I. La consécration du droit propre de l’associé à l’exercice de l’action sociale ut singuli

A. L’abandon du caractère subsidiaire de l’action ut singuli

L’action sociale ut singuli constitue l’une des prérogatives fondamentales reconnues à l’associé par le droit commun des sociétés. Le législateur en a posé le principe à l’article 1843-5 du Code civil (Legifrance), aux termes duquel un ou plusieurs associés peuvent intenter l’action sociale en responsabilité contre les gérants, les demandeurs étant habilités à poursuivre la réparation du préjudice subi par la société et les dommages-intérêts étant alloués à cette dernière en cas de condamnation. Ce mécanisme permet ainsi de pallier l’inertie des organes sociaux lorsque les dirigeants, auteurs des fautes, sont peu enclins à engager contre eux-mêmes l’action sociale ut universi.
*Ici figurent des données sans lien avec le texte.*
signal recognition particle binding
Aspergillus nidulans FGSC A4, Gene Ontology annotations

Binding to a signal recognition particle.

Identifier: GO:0005047
Parent terms: is a ribonucleoprotein complex binding
Aspect: molecular function
Evidence codes: IBA biological aspect of ancestor; IEA electronic annotation

Genes annotated directly (2):
- ANIA_04043 (signal recognition particle subunit SRP68): enables, IBA; IEA
- ANIA_06627 (Signal recognition particle receptor subunit alpha): enables, IBA; IEA
# bacterial meningitis

Organism: Xenopus tropicalis
Source: Alliance of Genome Resources disease annotations
Evidence codes: IEA electronic annotation

A meningitis that has material basis in a bacterial infection.

Associated genes (27):
- ache (acetylcholinesterase (Cartwright blood group)): marker via orthology, IEA based on ACHE (Hsa)
- adam17 (ADAM metallopeptidase domain 17): implicated via orthology, IEA based on Adam17 (Rno)
- apcs.2 (amyloid P component, serum, gene 2): marker via orthology, IEA based on CRP (Hsa)
- apcs.3 (amyloid P component, serum gene 1): marker via orthology, IEA based on CRP (Hsa)
- bche (butyrylcholinesterase): marker via orthology, IEA based on BCHE (Hsa)
- bdnf (brain-derived neurotrophic factor): marker via orthology, IEA based on Bdnf (Rno)
- crp.1 (C-reactive protein, pentraxin-related, gene 1): marker via orthology, IEA based on CRP (Hsa)
- crp.2 (C-reactive protein, pentraxin-related, gene 2): marker via orthology, IEA based on CRP (Hsa)
- cxcl2 (C-X-C motif chemokine ligand 2): marker via orthology, IEA based on Cxcl1 (Rno)
- cysltr1 (cysteinyl leukotriene receptor 1): marker via orthology, IEA based on Cysltr1 (Rno)
- il4r (interleukin 4 receptor): marker via orthology, IEA based on IL4R (Hsa)
- il6 (interleukin 6): implicated via orthology, IEA based on Il6 (Rno)
- irak4 (interleukin 1 receptor associated kinase 4): implicated via orthology, IEA based on IRAK4 (Hsa)
- lgals3 (lectin, galactoside-binding, soluble, 3): marker via orthology, IEA based on Lgals3 (Rno)
- lgals9 (galectin 9): marker via orthology, IEA based on Lgals9l1 (Rno)
- LOC100494223 (protein S100-B): marker via orthology, IEA based on S100B (Hsa)
- LOC100494295 (cholinesterase): marker via orthology, IEA based on BCHE (Hsa)
- LOC101732654 (protegrin-3-like): marker via orthology, IEA based on Camp (Rno)
- LOC105948365 (uncharacterized LOC105948365): marker via orthology, IEA based on IL4R (Hsa)
- marco (macrophage receptor with collagenous structure): marker via orthology, IEA based on Marco (Rno)
- mmp2 (matrix metallopeptidase 2): implicated via orthology, IEA based on Mmp2 (Rno)
- mmp9.2 (matrix metallopeptidase 9 gene 2): marker via orthology, IEA based on Mmp9 (Rno) | implicated via orthology, IEA based on MMP9 (Hsa), Mmp9 (Rno)
- ngf (nerve growth factor): marker via orthology, IEA based on Ngf (Rno)
- ntrk2 (neurotrophic receptor tyrosine kinase 2): marker via orthology, IEA based on Ntrk2 (Rno)
- parp1 (poly(ADP-ribose) polymerase 1): implicated via orthology, IEA based on PARP1 (Hsa)
- rela (RELA proto-oncogene, NF-kB subunit): marker via orthology, IEA based on Rela (Rno)
- tnf (tumor necrosis factor): marker via orthology, IEA based on Tnf (Rno)

Further genes annotated to more specific terms (11):
- mmp13l (matrix metallopeptidase 13 (collagenase 3) like)
- fcrla (high affinity immunoglobulin gamma Fc receptor I)
- LOC100494132 (Fc receptor-like protein 6)
- fcrlb (Fc receptor like B)
- XB5960289 (provisional ortholog of Fc receptor like 4)
- LOC116406858 (high affinity immunoglobulin gamma Fc receptor I-like)
- tlr2 (toll like receptor 2)
- LOC116406860 (Fc receptor-like protein 3)
- LOC100485927 (toll-like receptor 2 type-2)
- fcgr1 (Fc receptor, IgG, high affinity I)
- LOC100494460 (Fc receptor-like protein 2)

Identifier: DOID:9470
Synonyms: bacterial meningitides
Parent terms: is a Central Nervous System Bacterial Infections; is a meningitis
Child terms with annotated genes: meningococcal meningitis (5); haemophilus meningitis (8)
Organism: Caenorhabditis elegans
Source: Alliance of Genome Resources disease annotations
Evidence codes: IEA electronic annotation

Associated genes (1):
- sgn-1 (Sarcoglycan complex subunit protein): implicated via orthology, IEA based on SGCD (Hsa), Scgδ (Dme), Sgcd (Mmu)

Disease: dilated cardiomyopathy 1L
A dilated cardiomyopathy that has material basis in mutations in the SGCD gene on chromosome 5q33.2-q33.3.
Identifier: DOID:0110436
Synonyms: CMD1L
Parent terms: is a monogenic disease; is a dilated cardiomyopathy
Organism: Mus musculus
Source: miEAA, miRTarBase mature

microRNAs (4):
- mmu-miR-343
- mmu-miR-3093-5p
- mmu-miR-204-5p
- mmu-miR-211-5p

microRNA set: Ttl
HP_PALPEBRAL_THICKENING
Homo sapiens, MSigDB 2026.2.Hs, Human Phenotype Ontology

Palpebral thickening. An increased thickness of the eyelid not related to acute inflammation. []

Exact source: HP:0030939

Members (8):
- BRAF (B-Raf proto-oncogene, serine/threonine kinase)
- MAP2K1 (mitogen-activated protein kinase kinase 1)
- TASP1 (taspase 1)
- KRAS (KRas proto-oncogene, GTPase)
- NAA10 (N-alpha-acetyltransferase 10, NatA catalytic subunit)
- MAP2K2 (mitogen-activated protein kinase kinase 2)
- DPYD (dihydropyrimidine dehydrogenase)
- ANTXR1 (ANTXR cell adhesion molecule 1)
# adenosine metabolic process

Organism: Mus musculus
Source: Gene Ontology annotations
Aspect: biological process
Evidence codes: IBA biological aspect of ancestor; IDA direct assay; IEA electronic annotation; IMP mutant phenotype; ISO sequence orthology

The chemical reactions and pathways involving adenosine, adenine riboside, a ribonucleoside found widely distributed in cells of every type as the free nucleoside and in combination in nucleic acids and various nucleoside coenzymes.

Genes annotated directly (10):
- Acp3 (acid phosphatase 3): involved in, IDA PMID:18940592; IEA; ISO
- Ada (adenosine deaminase): involved in, ISO; IEA; ISO (part of response to purine-containing compound; part of inhibition of non-skeletal tissue mineralization) PMID:25644539
- Adk (adenosine kinase): involved in, ISO
- Bloc1s6 (biogenesis of lysosomal organelles complex-1, subunit 6, pallidin): acts upstream of or within, IMP PMID:28701731 | involved in, IMP PMID:28701731
- Nt5c1a (5'-nucleotidase, cytosolic IA): involved in, IBA; ISO
- Nt5c1b (5'-nucleotidase, cytosolic IB): involved in, IBA; ISO; IEA
- Nt5c2 (5'-nucleotidase, cytosolic II): involved in, ISO
- Nt5c3 (5'-nucleotidase, cytosolic III): involved in, ISO; IEA
- Nt5e (5' nucleotidase, ecto): involved in, ISO
- Ptgdr (prostaglandin D receptor): acts upstream of or within, IMP PMID:11562489

Further genes annotated to more specific terms (6):
Uox, Urad, Urah, Pnp, Mapda, Xdh

Identifier: GO:0046085
Synonyms: adenosine metabolism
Parent terms: is a purine ribonucleoside metabolic process
Child terms with annotated genes: adenosine catabolic process (7); adenosine biosynthetic process (1)
Canis aureus: curated Gene Ontology annotations
Source: UniProt-GOA
Evidence codes: ISS sequence or structural similarity

mitochondrial inner membrane (cellular component, GO:0005743)
- MT-CYB (Cytochrome b): located in, ISS
- MT-CO2 (Cytochrome c oxidase subunit 2): located in, ISS

respiratory chain complex IV (cellular component, GO:0045277)
- MT-CO2: part of, ISS

cytochrome-c oxidase activity (molecular function, GO:0004129)
- MT-CO2: enables, ISS; contributes to, ISS
Organism: Sus scrofa
Source: Gene Ontology annotations
Aspect: molecular function
Evidence codes: IBA biological aspect of ancestor; IEA electronic annotation

Genes annotated directly (1):
- PRIM1 (DNA primase subunit 1): enables, IEA; IBA

Genes annotated directly: enables, IEA (6):
A0A8W4FE12 POLR1B POLR1H POLR2H POLRMT PRIMPOL

Genes annotated directly: contributes to, IBA | enables, IEA (18):
POLR2C, POLR2A, POLR2E, A0A287BNZ4, F1SBB9, POLR2I, POLR2K, LOC100156985, POLR3K, POLR1D, POLR3A, POLR2L, POLR2F, POLR3B, POLR2J, POLR1C, POLR2B, POLR1A

GO term: DNA-directed RNA polymerase activity
Catalysis of the reaction: nucleoside triphosphate + RNA(n) = diphosphate + RNA(n+1). Utilizes a DNA template, i.e. the catalysis of DNA-template-directed extension of the 3'-end of an RNA strand by one nucleotide at a time. Can initiate a chain 'de novo'.
Identifier: GO:0003899
Parent terms: is a 5'-3' RNA polymerase activity
# negative regulation of interferon-alpha production

Organism: Rattus norvegicus
Source: Gene Ontology annotations
Aspect: biological process
Evidence codes: ISO sequence orthology

Any process that stops, prevents, or reduces the frequency, rate, or extent of interferon-alpha production.

Genes annotated directly (4):
- Nlrc3 (NLR family, CARD domain containing 3): involved in, ISO
- Nmi (N-myc (and STAT) interactor): acts upstream of or within, ISO
- Ptprs (protein tyrosine phosphatase, receptor type, S): involved in, ISO
- Havcr2 (hepatitis A virus cellular receptor 2): involved in, ISO

Identifier: GO:0032687
Synonyms: down regulation of interferon-alpha production; down-regulation of interferon-alpha production; downregulation of interferon-alpha production
Parent terms: is a negative regulation of type I interferon production; is a regulation of interferon-alpha production
Regulates: negatively regulates interferon-alpha production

La jurisprudence a toutefois longtemps entretenu une certaine ambiguïté quant au caractère subsidiaire de cette action, certains juges du fond considérant que l’exercice concomitant de l’action sociale par la société elle-même privait l’associé de son intérêt à agir. Or, par un arrêt remarqué du 7 mai 2025, la chambre commerciale de la Cour de cassation a mis fin à cette incertitude en affirmant avec force que les associés sont investis d’un droit propre d’agir en réparation du préjudice subi par la société, lequel n’est pas affecté par l’exercice concomitant de son action par la société (Cass. com., 7 mai 2025, n°23-15.931, Publié au Bulletin).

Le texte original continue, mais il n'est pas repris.